AGORA2 Clostridioides difficile CIP 107932: Vitamin B12 metabolism
Organism: Clostridioides difficile CIP 107932
30 reactions and 22 genes.

reaction | equation | compartment | EC | gene rule | PMID
CBIAT: Cobinamide adenyltransferase | ATP + Cobinamide + H+ ⇌ Adenosyl cobinamide + triphosphate(5-) | cytosol | 2.5.1.17 | - | -
ADOCBIK: Adenosyl cobinamide kinase | Adenosyl cobinamide + ATP → Adenosyl cobinamide phosphate + ADP + H+ | cytosol | 2.7.1.156 | EAA_RS0217115 | -
ACBIPGT: Adenosyl cobinamide phosphate guanyltransferase | Adenosyl cobinamide phosphate + GTP + H+ → Adenosine-GDP-cobinamide + Diphosphate | cytosol | 2.7.1.156 | 499176.4.3049_35.peg or 499176.4.3050_35.peg | -
ADOCBLS: Adenosylcobalamin 5-phosphate synthase | Adenosine-GDP-cobinamide + N1-(alpha-D-ribosyl)-5,6-dimethylbenzimidazole → Adenosylcobalamin + GMP + H+ | cytosol | 3.1.3.73 | 499176.4.3048_37.peg | -
ADOCBIK2: Adenosyl cobinamide kinase (GTP) | Adenosyl cobinamide + GTP → Adenosyl cobinamide phosphate + GDP + H+ | cytosol | 2.7.1.156 | EAA_RS0217115 | -
CPC3MT: precorrin-3B C17-methyltransferase | S-Adenosyl-L-methionine + cobalt-precorrin 3 → S-Adenosyl-L-homocysteine + cobalt-precorrin 4 | cytosol | 2.1.1.131 | 499176.4.3034_9.peg | -
P1CM: S adenosyl L methionine precorrin 1 C methyltransferase | S-Adenosyl-L-methionine + Precorrin 1 ⇌ S-Adenosyl-L-homocysteine + dihydrosirohydrochlorin | cytosol | - | EAA_RS0217025 | -
UPP3MT3: S adenosyl L methionine uroporphyrinogen III C methyltransferase | S-Adenosyl-L-methionine + Uroporphyrinogen III ⇌ S-Adenosyl-L-homocysteine + H+ + Precorrin 1 | cytosol | - | EAA_RS0217025 | -
SHCHD2: sirohydrochlorin dehydrogenase (NAD) | dihydrosirohydrochlorin + NAD+ → H+ + NADH + sirohydrochlorin | cytosol | 1.3.1.76, 2.1.1.107 | 499176.4.3028_1.peg or 499176.4.3030_2.peg | -
SHCHCC2: sirohydrochlorin cobaltochelatase, irreversible | Co2+ + sirohydrochlorin → cobalt-precorrin 2 + H+ | cytosol | 4.99.1.3 | 499176.4.3032_3.peg | -
SHCHF: sirohydrochlorin ferrochelatase | Fe2+ + sirohydrochlorin → 3 H+ + Siroheme | cytosol | 2.1.1.107, 1.3.1.76, 4.99.1.4 | - | -
CPC5MT1: Precorrin-5 C1-methyltransferase, step 1 | cobalt-precorrin 5 + H2O → Acetaldehyde + Cobalt-precorrin-5b + H+ | cytosol | - | 499176.4.3035.peg | -
CPC5MT2: Precorrin-5 C1-methyltransferase, step 2 | S-Adenosyl-L-methionine + Cobalt-precorrin-5b → S-Adenosyl-L-homocysteine + cobalt-precorrin 6 | cytosol | - | 499176.4.3039_13.peg | -
CPC6R: precorrin-6A reductase | cobalt-precorrin 6 + H+ + NADPH → cobalt-dihydro-precorrin 6 + NADP+ | cytosol | 1.3.1.54 | 499176.4.3033_15.peg | -
CPC6MT: precorrin-6Y C5,15-methyltransferase (decarboxylating) | 2 S-Adenosyl-L-methionine + cobalt-dihydro-precorrin 6 → 2 S-Adenosyl-L-homocysteine + CO2 + cobalt-precorrin 8 + H+ | cytosol | 2.1.1.132 | 499176.4.3038_21.peg | -
CPC8MM: precorrin-8X methylmutase | cobalt-precorrin 8 ⇌ Cobyrinate | cytosol | 5.4.1.2 | 499176.4.3040_24.peg | -
CYRDAS: Cob(II)yrinate a,c-diamide synthase (glutamine-hydrolysing) | 2 ATP + Cobyrinate + 2 L-glutamine + H2O → 2 ADP + Cob(II)yrinate a,c diamide + 2 L-glutamate + H+ + Diphosphate | cytosol | 6.3.1.- | 499176.4.3045_27.peg | -
CPPPGO2: Oxygen Independent coproporphyrinogen-III oxidase | 2 S-Adenosyl-L-methionine + Coproporphyrinogen III → 2 CO2 + 2 5-Deoxyadenosine + 2 L-methionine + Protoporphyrinogen IX | cytosol | 1.3.99.22 | - | -
PPPGO3: protoporphyrinogen oxidase (anaerobic) | 3 Fumarate + Protoporphyrinogen IX → Protoporphyrin + 3 Succinate | cytosol | 1.3.3.4 | - | -
CYRDAAT: cob(I)yrinic acid a,c-diamide adenosyltransferase | ATP + Cob(I)yrinate a,c diamide + H+ → Adenosyl cobyrinate diamide + triphosphate(5-) | cytosol | 2.5.1.17 | 499176.4.1471_31.peg | -
ADCYRS: adenosylcobyric acid synthase (glutamine-hydrolysing) | Adenosyl cobyrinate diamide + 4 ATP + 4 L-glutamine + 4 H2O → adenosyl-cobyric acid + 4 ADP + 4 L-glutamate + 4 H+ + 4 phosphate | cytosol | 6.3.5.10 | 499176.4.3046.peg | -
ADCPS2: adenosylcobinamide-phosphate synthase | adenosyl-cobyric acid + D-1-Aminopropan-2-ol O-phosphate + ATP → Adenosyl cobinamide phosphate + ADP + H+ + phosphate | cytosol | 6.3.1.10 | 499176.4.3044.peg | -
PC17M: precorrin-3B C17-methyltransferase | S-Adenosyl-L-methionine + Precorrin 3B → S-Adenosyl-L-homocysteine + 3 H+ + Precorrin 4 | cytosol | 2.1.1.131 | 499176.4.3034_9.peg | -
PC11M: precorrin-4 C11-methyltransferase | S-Adenosyl-L-methionine + Precorrin 4 → S-Adenosyl-L-homocysteine + H+ + Precorrin 5 | cytosol | 2.1.1.133 | 499176.4.3036.peg | -
PC6AR: precorrin-6A reductase | H+ + NADPH + Precorrin 6A → NADP+ + Precorrin 6B | cytosol | 1.3.1.54 | 499176.4.3033_15.peg | -
PC6YM: precorrin-6Y C5,15-methyltransferase (decarboxylating) | 2 S-Adenosyl-L-methionine + Precorrin 6B → 2 S-Adenosyl-L-homocysteine + CO2 + 2 H+ + Precorrin 8 | cytosol | 2.1.1.132 | 499176.4.3037.peg | -
PC8XM: precorrin-8X methylmutase | H+ + Precorrin 8 → Hydrogenobyrinate | cytosol | 5.4.1.2 | 499176.4.3040_24.peg | -
R05224: Hydrogenobyrinate  <=> Hydrogenobyrinate a,c diamide | 2 ATP + 2 L-glutamine + H2O + Hydrogenobyrinate → 2 ADP + 2 L-glutamate + H+ + Hydrogenobyrinate a,c diamide + Diphosphate | cytosol | 6.3.5.9, 6.3.5.11 | 499176.4.3045_27.peg | -
RZ5PP: alpha-ribazole 5-phosphate phosphatase | N1-(5-Phospho-alpha-D-ribosyl)-5,6-dimethylbenzimidazole + H2O → phosphate + N1-(alpha-D-ribosyl)-5,6-dimethylbenzimidazole | cytosol | 3.1.3.- | EAA_RS0217105 | -
THRPD: threonine-phosphate decarboxylase | H+ + L-Threonine O-3-phosphate → D-1-Aminopropan-2-ol O-phosphate + CO2 | cytosol | 4.1.1.81 | 499176.4.3043.peg | -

#### [WHAT TO WORK ON]
Restate word for word the lines of the data above, starting at the line containing "CPC6MT: precorrin-6Y C5,15-methyltransferase" and ending at the line containing "CPC8MM: precorrin-8X methylmutase", both included, and nothing more.

#### [YOUR RESPONSE]
CPC6MT: precorrin-6Y C5,15-methyltransferase (decarboxylating) | 2 S-Adenosyl-L-methionine + cobalt-dihydro-precorrin 6 → 2 S-Adenosyl-L-homocysteine + CO2 + cobalt-precorrin 8 + H+ | cytosol | 2.1.1.132 | 499176.4.3038_21.peg | -
CPC8MM: precorrin-8X methylmutase | cobalt-precorrin 8 ⇌ Cobyrinate | cytosol | 5.4.1.2 | 499176.4.3040_24.peg | -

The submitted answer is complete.